Why HPA Should Be Disabled During Performance Testing for Kubernetes Microservices

When organizations adopt Kubernetes for running microservices, one of the most powerful features they often leverage is Horizontal Pod Autoscaling (HPA). HPA automatically adjusts the number of pods in a deployment based on observed CPU, memory, or custom metrics, ensuring that workloads scale efficiently in response to demand.

While HPA is extremely valuable in production environments, it can skew results during performance testing if left enabled. Let’s unpack why it’s best practice to disable HPA when running performance or load tests.

1. The Goal of Performance Testing

The primary objective of performance testing is to understand:

  • How your application behaves under expected and peak loads.
  • The maximum capacity a service can handle before performance degradation.
  • Latency, throughput, and error thresholds of the system.

To achieve this, the test environment must remain predictable and controlled. If HPA is active, the environment dynamically changes during the test, making it harder to attribute observed performance to the application itself.

2. HPA Masks Bottlenecks

HPA automatically spins up new pods when resources are under pressure. This elasticity is great in production, but during testing it can hide bottlenecks.

  • If your application has inefficient queries, poor caching, or memory leaks, autoscaling might temporarily compensate.
  • Instead of surfacing the root cause, the system “throws more pods” at the problem.
  • This leads to misleading test results and prevents teams from uncovering real optimization opportunities.

3. Inconsistent Test Results

Performance tests should be repeatable. When HPA is enabled:

  • The number of pods at the start and end of the test may differ.
  • Results vary depending on how aggressively HPA scaled resources.
  • Benchmark comparisons (e.g., before and after code changes) become unreliable.

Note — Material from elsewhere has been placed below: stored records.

One subsystem of Path2Models BMID000000141154, a genome-scale metabolic model of Haemophilus parainfluenzae (strain T3T1): 39 reactions and 50 genes.
The model assigns no subsystems; reactions are grouped by the KEGG pathway of their KEGG reaction. Arrows are two-way because the pipeline did not curate directions.

- alpha-D-mannose 1-phosphate(2-) ⇌ D-mannopyranose 6-phosphate(2-) in the intracellular. D-mannose 6-phosphate 1,6-phosphomutase (EC 5.4.2.8), encoded by PARA_08830 or MetaCyc_GH07_902_MONOMER. KEGG R01818.
- 2 H(+) + D-mannopyranose 6-phosphate(2-) + Protein histidine ⇌ D-mannopyranose + Protein N(pi)-phospho-L-histidine in the intracellular. Protein-N(pai)-phosphohistidine:sugar N(pai)-phosphotransferase (EC 2.7.1.69), encoded by PARA_03590 or PARA_03600 or PARA_03610. KEGG R02630.
- 2 H(+) + alpha-D-glucose 6-phosphate(2-) + Protein histidine ⇌ D-glucopyranose + Protein N(pi)-phospho-L-histidine in the intracellular. Protein-N(pai)-phosphohistidine:sugar N(pai)-phosphotransferase (EC 2.7.1.69), encoded by PARA_11360 or PARA_18910 or PARA_19860. KEGG R02738.
- 2 H(+) + N-acetyl-beta-muramate 6-phosphate + Protein histidine ⇌ N-acetylmuramate + Protein N(pi)-phospho-L-histidine in the intracellular. Protein-N(pai)-phosphohistidine:sugar N(pai)-phosphotransferase (EC 2.7.1.69), encoded by PARA_19860. KEGG R08559.
- 2 H(+) + N-acetyl-D-glucosamine 6-phosphate + Protein histidine ⇌ N-acetyl-D-glucosamine + Protein N(pi)-phospho-L-histidine in the intracellular. Protein-N(pai)-phosphohistidine:sugar N(pai)-phosphotransferase (EC 2.7.1.69), encoded by PARA_00680. KEGG R05199.
- H(+) + N-acetyl-D-glucosamine 6-phosphate + ADP ⇌ N-acetyl-D-glucosamine + ATP in the intracellular. D-Mannitol:NAD+ 2-oxidoreductase (EC 2.7.1.59), encoded by PARA_18430. KEGG R01201.
- N,N'-diacetylchitobiose + H2O ⇌ 2 N-acetyl-D-glucosamine in the intracellular. chitobiose N-acetylglucosaminohydrolase (EC 3.2.1.52), encoded by PARA_00480 or MetaCyc_GH07_47_MONOMER. KEGG R00022, R06141.
- H(+) + D-mannopyranose 6-phosphate(2-) + ADP ⇌ D-mannopyranose + ATP in the intracellular. ATP:D-mannose 6-phosphotransferase (EC 2.7.1.1, 2.7.1.7), encoded by PARA_03590 or PARA_03600 or PARA_03610. KEGG R01326.
- beta-D-fructofuranose 6-phosphate(2-) ⇌ D-mannopyranose 6-phosphate(2-) in the intracellular. D-mannose-6-phosphate aldose-ketose-isomerase (EC 5.3.1.8), encoded by PARA_19850 or MetaCyc_GH07_2036_MONOMER. KEGG R00772, R01819.
- UDP-D-glucose(2-) ⇌ UDP-alpha-D-galactose in the intracellular. UDP-glucose 4-epimerase (EC 5.1.3.2), encoded by PARA_01330 or MetaCyc_GH07_132_MONOMER. KEGG R00291.
- alpha-D-galactose 1-phosphate(2-) + UDP-D-glucose(2-) ⇌ alpha-D-glucose 1-phosphate(2-) + UDP-alpha-D-galactose in the intracellular. UDP-glucose:alpha-D-galactose-1-phosphate uridylyltransferase (EC 2.7.7.12), encoded by PARA_11190 or MetaCyc_GH07_1151_MONOMER. KEGG R00955.
- H(+) + diphosphate(3-) + UDP-D-glucose(2-) ⇌ H(+) + UTP (3-) + alpha-D-glucose 1-phosphate(2-) in the intracellular. UTP:alpha-D-glucose-1-phosphate uridylyltransferase (EC 2.7.7.9), encoded by PARA_10330 or MetaCyc_GH07_1056_MONOMER. KEGG R00289.
- H(+) + ATP + alpha-D-glucose 1-phosphate(2-) ⇌ diphosphate(3-) + ADP-D-glucose in the intracellular. ATP:alpha-D-glucose-1-phosphate adenylyltransferase (EC 2.7.7.27), encoded by PARA_15540 or MetaCyc_GH07_1591_MONOMER. KEGG R00948.
- H(+) + diphosphate(3-) + UDP-N-acetyl-alpha-D-glucosamine(2-) ⇌ H(+) + UTP (3-) + N-acetyl-alpha-D-glucosamine 1-phosphate(2-) in the intracellular. UTP:N-acetyl-alpha-D-glucosamine-1-phosphate uridylyltransferase (EC 2.7.7.23), encoded by PARA_03140 or MetaCyc_GH07_314_MONOMER. KEGG R00416.
- H(+) + CoA + N-acetyl-alpha-D-glucosamine 1-phosphate(2-) ⇌ acetyl-CoA(4-) + alpha-D-glucosamine 1-phosphate(1-) in the intracellular. Acetyl-CoA:D-glucosamine-1-phosphate N-acetyltransferase (EC 2.3.1.157), encoded by PARA_03140 or MetaCyc_GH07_314_MONOMER. KEGG R05332.
- H(+) + CoA + N-acetyl-D-glucosamine 6-phosphate ⇌ acetyl-CoA(4-) + 2-ammonio-2-deoxy-D-glucopyranose 6-phosphate(1-) in the intracellular. acetyl-CoA:D-glucosamine-6-phosphate N-acetyltransferase (EC 2.3.1.4), encoded by PARA_00620. KEGG R02058.
- L-glutamine zwitterion + beta-D-fructofuranose 6-phosphate(2-) ⇌ 2-ammonio-2-deoxy-D-glucopyranose 6-phosphate(1-) + L-glutamate in the intracellular. L-glutamine:D-fructose-6-phosphate isomerase (deaminating) (EC 2.6.1.16), encoded by PARA_08700 or PARA_00630 or PARA_12320 or MetaCyc_GH07_889_MONOMER. KEGG R00768.
- H2O + 2-ammonio-2-deoxy-D-glucopyranose 6-phosphate(1-) ⇌ NH4(+) + beta-D-fructofuranose 6-phosphate(2-) in the intracellular. D-glucosamine-6-phosphate aminohydrolase (ketol isomerizing) (EC 3.5.99.6), encoded by PARA_00630 or PARA_12320 or PARA_08700 or MetaCyc_GH07_62_MONOMER. KEGG R00765.
- beta-D-fructofuranose 6-phosphate(2-) ⇌ alpha-D-glucose 6-phosphate(2-) in the intracellular. alpha-D-Glucose 6-phosphate ketol-isomerase (EC 5.3.1.9), encoded by PARA_15140 or MetaCyc_GH07_1551_MONOMER. KEGG R02740.
- alpha-D-glucose 6-phosphate(2-) ⇌ alpha-D-glucose 1-phosphate(2-) in the intracellular. alpha-D-Glucose 1-phosphate 1,6-phosphomutase (EC 5.4.2.10, 5.4.2.2, 5.4.2.5, 5.4.2.6, 5.4.2.8), encoded by MetaCyc_GH07_902_MONOMER. KEGG R00959.
- H(+) + ADP + beta-D-fructofuranose 6-phosphate(2-) ⇌ beta-D-fructofuranose + ATP in the intracellular. ATP:D-fructose 6-phosphotransferase (EC 2.7.1.1, 2.7.1.4), encoded by PARA_15180. KEGG R00760, R00867.
- H2O + N-acetyl-D-glucosamine 6-phosphate ⇌ acetate + 2-ammonio-2-deoxy-D-glucopyranose 6-phosphate(1-) in the intracellular. N-Acetyl-D-glucosamine-6-phosphate amidohydrolase (EC 3.5.1.25), encoded by PARA_00620 or MetaCyc_GH07_61_MONOMER. KEGG R02059.
- alpha-D-glucosamine 1-phosphate(1-) ⇌ 2-ammonio-2-deoxy-D-glucopyranose 6-phosphate(1-) in the intracellular. D-Glucosamine 1-phosphate 1,6-phosphomutase (EC 5.4.2.10, 5.4.2.2), encoded by PARA_17140 or MetaCyc_GH07_1753_MONOMER. KEGG R02060.
- H(+) + diphosphate(3-) + UDP-alpha-D-galactose ⇌ H(+) + UTP (3-) + alpha-D-galactose 1-phosphate(2-) in the intracellular. UTP:alpha-D-galactose-1-phosphate uridylyltransferase (EC 2.7.7.10), encoded by PARA_11190 or MetaCyc_GH07_1151_MONOMER. KEGG R00502.
- H(+) + alpha-D-galactose 1-phosphate(2-) + ADP ⇌ ATP + D-galactopyranose in the intracellular. ATP:D-galactose 1-phosphotransferase (EC 2.7.1.6), encoded by PARA_11200. KEGG R01092.
- H(+) + diphosphate(3-) + CMP-N-acetyl-beta-neuraminate ⇌ N-acetylneuraminate + CTP(3-) in the intracellular. CTP:N-acetylneuraminate cytidylyltransferase (EC 2.7.7.43), encoded by PARA_02840. KEGG R01117.
- H2O + N-acetyl-alpha-D-mannosamine + phosphoenolpyruvate ⇌ N-acetylneuraminate + phosphate in the intracellular. phosphoenolpyruvate:N-acetyl-D-mannosamine C-(1-carboxyvinyl)transferase (phosphate-hydrolysing, 2-carboxy-2-oxoethyl-forming) (EC 2.5.1.56, 4.1.3.19), encoded by PARA_02850. KEGG R01804.
- pyruvate + N-acetyl-alpha-D-mannosamine ⇌ N-acetylneuraminate in the intracellular. D-Mannitol:NAD+ 2-oxidoreductase (EC 4.1.3.3), encoded by PARA_00640. KEGG R01811.
- H(+) + diphosphate(3-) + CMP-N-glycoloyl-beta-neuraminate(2-) ⇌ N-glycoloylneuraminate + CTP(3-) in the intracellular. CTP:N-glycoloylneuraminate cytidylyltransferase (EC 2.7.7.43), encoded by PARA_02840. KEGG R04215.
- H(+) + GTP + alpha-D-mannose 1-phosphate(2-) ⇌ diphosphate(3-) + GDP-alpha-D-mannose in the intracellular. GTP:alpha-D-mannose-1-phosphate guanylyltransferase (EC 2.7.7.13), no gene assigned. KEGG R00885.
- H2O + UDP-N-acetyl-alpha-D-glucosamine(2-) ⇌ H(+) + UDP + N-acetyl-alpha-D-mannosamine in the intracellular. UDP-N-acetyl-D-glucosamine 2-epimerase (EC 3.2.1.-, 3.2.1.183, 5.1.3.14), encoded by PARA_02830. KEGG R00414.
- H(+) + N-acetyl-D-mannosamine-6-phosphate + ADP ⇌ ATP + N-acetyl-alpha-D-mannosamine in the intracellular. ATP:N-acyl-D-mannosamine 6-phosphotransferase (EC 2.7.1.59, 2.7.1.60), encoded by PARA_00660. KEGG R02705.
- UDP-N-acetyl-alpha-D-glucosamine(2-) ⇌ UDP-N-acetyl-alpha-D-mannosamine in the intracellular. UDP-N-acetyl-D-glucosamine 2-epimerase (EC 5.1.3.14), encoded by PARA_02830 or MetaCyc_GH07_283_MONOMER. KEGG R00420.
- UDP-N-acetyl-alpha-D-glucosamine(2-) + phosphoenolpyruvate ⇌ UDP-N-acetyl-3-O-(1-carboxylatovinyl)-alpha-D-glucosamine + phosphate in the intracellular. Phosphoenolpyruvate:UDP-N-acetyl-D-glucosamine 1-carboxyvinyl-transferase (EC 2.5.1.7), encoded by PARA_11310 or MetaCyc_GH07_1163_MONOMER. KEGG R00660.
- H(+) + NADH(2-) + UDP-N-acetyl-3-O-(1-carboxylatovinyl)-alpha-D-glucosamine ⇌ UDP-N-acetyl-alpha-D-muramate + NAD(+) in the intracellular. UDP-N-acetylmuramate:NADP+ oxidoreductase (EC 1.1.1.158), encoded by PARA_08510. KEGG R03191.
- H(+) + UDP-N-acetyl-3-O-(1-carboxylatovinyl)-alpha-D-glucosamine + NADPH ⇌ NADP(+) + UDP-N-acetyl-alpha-D-muramate in the intracellular. UDP-N-acetylmuramate:NADP+ oxidoreductase (EC 1.1.1.158), encoded by PARA_08510 or MetaCyc_GH07_870_MONOMER. KEGG R03192.
- N-acetyl-D-glucosamine 6-phosphate ⇌ N-acetyl-D-mannosamine-6-phosphate in the intracellular. N-Acetyl-D-glucosamine 6-phosphate 2-epimerase (EC 5.1.3.9), encoded by PARA_00670 or MetaCyc_GH07_66_MONOMER. KEGG R02087.
- N-acetyl-D-mannosamine-6-phosphate + H2O + phosphoenolpyruvate ⇌ N-acetylneuraminate-9-phosphate + phosphate in the intracellular. phosphoenolpyruvate:N-acetyl-D-mannosamine-6-phosphate C-(1-carboxyvinyl)transferase (phosphate-hydrolysing, 2-carboxy-2-oxoethyl-forming) (EC 2.5.1.56, 2.5.1.57), encoded by PARA_02850. KEGG R04435.
- (R)-lactate + N-acetyl-D-glucosamine 6-phosphate ⇌ N-acetyl-beta-muramate 6-phosphate + H2O in the intracellular. N-acetylmuramate 6-phosphate hydro-lyase (N-acetyl-D-glucosamine 6-phosphate forming) (EC 4.2.1.126), encoded by PARA_08820. KEGG R08555.

Subsystem: Amino sugar and nucleotide sugar metabolism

By disabling HPA, you ensure that every test run uses the same fixed resources, making your measurements consistent and comparable.

4. Cost and Overprovisioning Concerns

If you’re running large-scale tests, HPA may aggressively scale out services, creating far more pods than anticipated. This not only inflates infrastructure costs during testing but also gives a false sense of capacity. Your service may appear highly scalable in tests, but in reality, the efficiency and cost implications in production could be unsustainable.

5. When to Reintroduce HPA in Testing

It’s important to note that HPA should not be ignored altogether in testing—it simply needs to be introduced at the right stage:

  1. Early-stage performance testing → Keep HPA disabled to identify application-level bottlenecks and establish baselines.
  2. Scalability testing → Re-enable HPA to validate scaling policies, ensure autoscaling responds correctly, and fine-tune thresholds.

This phased approach ensures both application efficiency and scalability resilience are properly validated.

Key Takeaway

Disabling HPA during performance testing creates a controlled environment, prevents autoscaling from masking issues, and produces consistent, reliable results. Once your microservices are tuned and stable, HPA can then be tested separately to validate scalability strategies.

In short:
Performance Testing = Fixed Resources
Scalability Testing = Enable HPA

This distinction helps teams uncover bottlenecks early and ensures their Kubernetes-based microservices are both optimized and scalable.